----- Data excerpts -----

Amino-acid biosynthesis, and Valine, leucine and isoleucine biosynthesis: ALX03275.1 (Anthranilate synthase); pat (Aminotransferase); ALX03472.1 (Aspartate kinase); asd (Aspartate-semialdehyde dehydrogenase); ALX03606.1 (Threonine synthase); ilvA (Threonine dehydratase); ALX03760.1 (Hydrolase); ALX03951.1 (N-succinyldiaminopimelate aminotransferase); dapD (2,3,4,5-tetrahydropyridine-2,6-carboxylate N-succinyltransferase); ALX04226.1 (Succinyl-diaminopimelate desuccinylase); ALX04360.1 (Hypothetical protein); lysA (Diaminopimelate decarboxylase); ALX04386.1 (Homoserine dehydrogenase); ALX04387.1 (Threonine synthase); thrB (Serine kinase); ilvD (Dihydroxy-acid dehydratase); ALX04462.1 (Acetolactate synthase large subunit); ALX04463.1 (Acetolactate synthase); ilvC (Ketol-acid reductoisomerase); leuB (3-isopropylmalate dehydrogenase); ALX04473.1 (Catalyzes the transamination of the branched-chain amino acids to thei); ALX04487.1 (Transferase); dapB (Dihydrodipicolinate reductase); dapA (Dihydrodipicolinate synthase); dapF (Diaminopimelate epimerase); hisE (phosphoribosyl-ATP pyrophosphatase); hisG (ATP phosphoribosyltransferase); ALX04871.1 (Phosphoserine phosphatase); ALX05009.1 (Class IV aminotransferase); trpA (Tryptophan synthase subunit alpha); trpB (Tryptophan synthase subunit beta); trpC (Indole-3-glycerol phosphate synthase); hisI (phosphoribosyl-AMP cyclohydrolase); hisF (Imidazole glycerol phosphate synthase); hisA (Phosphoribosyl isomerase); hisH (Hypothetical protein); hisB (Imidazoleglycerol-phosphate dehydratase); hisC (Histidinol-phosphate aminotransferase); hisD (Histidinol dehydrogenase); ALX05094.1 (Aminotransferase); trpD (Anthranilate phosphoribosyltransferase); leuD (Isopropylmalate isomerase); leuC (Isopropylmalate isomerase); leuA (2-isopropylmalate synthase); ALX05529.1 (Threonine dehydratase); ALX05569.1 (Hypothetical protein); serC (Phosphoserine aminotransferase); ALX05688.1 (Aminotransferase); ALX06246.1 (3-phosphoglycerate dehydrogenase)
Amino-acid biosynthesis, and Valine, leucine and isoleucine biosynthesis: ALX03275.1 (Anthranilate synthase); pat (Aminotransferase); ALX03606.1 (Threonine synthase); ilvA (Threonine dehydratase); ALX03760.1 (Hydrolase); ALX04360.1 (Hypothetical protein); ALX04386.1 (Homoserine dehydrogenase); ALX04387.1 (Threonine synthase); thrB (Serine kinase); ilvD (Dihydroxy-acid dehydratase); ALX04462.1 (Acetolactate synthase large subunit); ALX04463.1 (Acetolactate synthase); ilvC (Ketol-acid reductoisomerase); leuB (3-isopropylmalate dehydrogenase); ALX04473.1 (Catalyzes the transamination of the branched-chain amino acids to thei); ALX04487.1 (Transferase); hisE (phosphoribosyl-ATP pyrophosphatase); hisG (ATP phosphoribosyltransferase); ALX04871.1 (Phosphoserine phosphatase); ALX05009.1 (Class IV aminotransferase); trpA (Tryptophan synthase subunit alpha); trpB (Tryptophan synthase subunit beta); trpC (Indole-3-glycerol phosphate synthase); hisI (phosphoribosyl-AMP cyclohydrolase); hisF (Imidazole glycerol phosphate synthase); hisA (Phosphoribosyl isomerase); hisH (Hypothetical protein); hisB (Imidazoleglycerol-phosphate dehydratase); hisC (Histidinol-phosphate aminotransferase); hisD (Histidinol dehydrogenase); ALX05094.1 (Aminotransferase); trpD (Anthranilate phosphoribosyltransferase); leuD (Isopropylmalate isomerase); leuC (Isopropylmalate isomerase); leuA (2-isopropylmalate synthase); ALX05529.1 (Threonine dehydratase); ALX05569.1 (Hypothetical protein); serC (Phosphoserine aminotransferase); ALX06246.1 (3-phosphoglycerate dehydrogenase)
Histidine biosynthetic process, and Tryptophan biosynthesis: ALX03275.1 (Anthranilate synthase); pat (Aminotransferase); ALX03760.1 (Hydrolase); hisE (phosphoribosyl-ATP pyrophosphatase); hisG (ATP phosphoribosyltransferase); ALX04871.1 (Phosphoserine phosphatase); trpA (Tryptophan synthase subunit alpha); trpB (Tryptophan synthase subunit beta); trpC (Indole-3-glycerol phosphate synthase); hisI (phosphoribosyl-AMP cyclohydrolase); hisF (Imidazole glycerol phosphate synthase); hisA (Phosphoribosyl isomerase); hisH (Hypothetical protein); hisB (Imidazoleglycerol-phosphate dehydratase); hisC (Histidinol-phosphate aminotransferase); hisD (Histidinol dehydrogenase); trpD (Anthranilate phosphoribosyltransferase); ALX05569.1 (Hypothetical protein); serC (Phosphoserine aminotransferase); ALX06246.1 (3-phosphoglycerate dehydrogenase)
Histidine biosynthetic process, and Tryptophan biosynthesis: ALX03275.1 (Anthranilate synthase); pat (Aminotransferase); hisE (phosphoribosyl-ATP pyrophosphatase); hisG (ATP phosphoribosyltransferase); trpA (Tryptophan synthase subunit alpha); trpB (Tryptophan synthase subunit beta); trpC (Indole-3-glycerol phosphate synthase); hisI (phosphoribosyl-AMP cyclohydrolase); hisF (Imidazole glycerol phosphate synthase); hisA (Phosphoribosyl isomerase); hisH (Hypothetical protein); hisB (Imidazoleglycerol-phosphate dehydratase); hisC (Histidinol-phosphate aminotransferase); hisD (Histidinol dehydrogenase); trpD (Anthranilate phosphoribosyltransferase)
Histidine biosynthesis: hisI (phosphoribosyl-AMP cyclohydrolase); hisF (Imidazole glycerol phosphate synthase); hisA (Phosphoribosyl isomerase); hisH (Hypothetical protein); hisB (Imidazoleglycerol-phosphate dehydratase); hisD (Histidinol dehydrogenase)
Tryptophan biosynthesis: ALX03275.1 (Anthranilate synthase); trpA (Tryptophan synthase subunit alpha); trpB (Tryptophan synthase subunit beta); trpC (Indole-3-glycerol phosphate synthase); trpD (Anthranilate phosphoribosyltransferase)
L-serine biosynthetic process: ALX03760.1 (Hydrolase); ALX04871.1 (Phosphoserine phosphatase); ALX05569.1 (Hypothetical protein); serC (Phosphoserine aminotransferase); ALX06246.1 (3-phosphoglycerate dehydrogenase)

-----

#### What you have to do:
Extract, verbatim, the lines from the one containing "Histidine biosynthesis: hisI" through the last line of the listing above.

#### Result below:
Histidine biosynthesis: hisI (phosphoribosyl-AMP cyclohydrolase); hisF (Imidazole glycerol phosphate synthase); hisA (Phosphoribosyl isomerase); hisH (Hypothetical protein); hisB (Imidazoleglycerol-phosphate dehydratase); hisD (Histidinol dehydrogenase)
Tryptophan biosynthesis: ALX03275.1 (Anthranilate synthase); trpA (Tryptophan synthase subunit alpha); trpB (Tryptophan synthase subunit beta); trpC (Indole-3-glycerol phosphate synthase); trpD (Anthranilate phosphoribosyltransferase)
L-serine biosynthetic process: ALX03760.1 (Hydrolase); ALX04871.1 (Phosphoserine phosphatase); ALX05569.1 (Hypothetical protein); serC (Phosphoserine aminotransferase); ALX06246.1 (3-phosphoglycerate dehydrogenase)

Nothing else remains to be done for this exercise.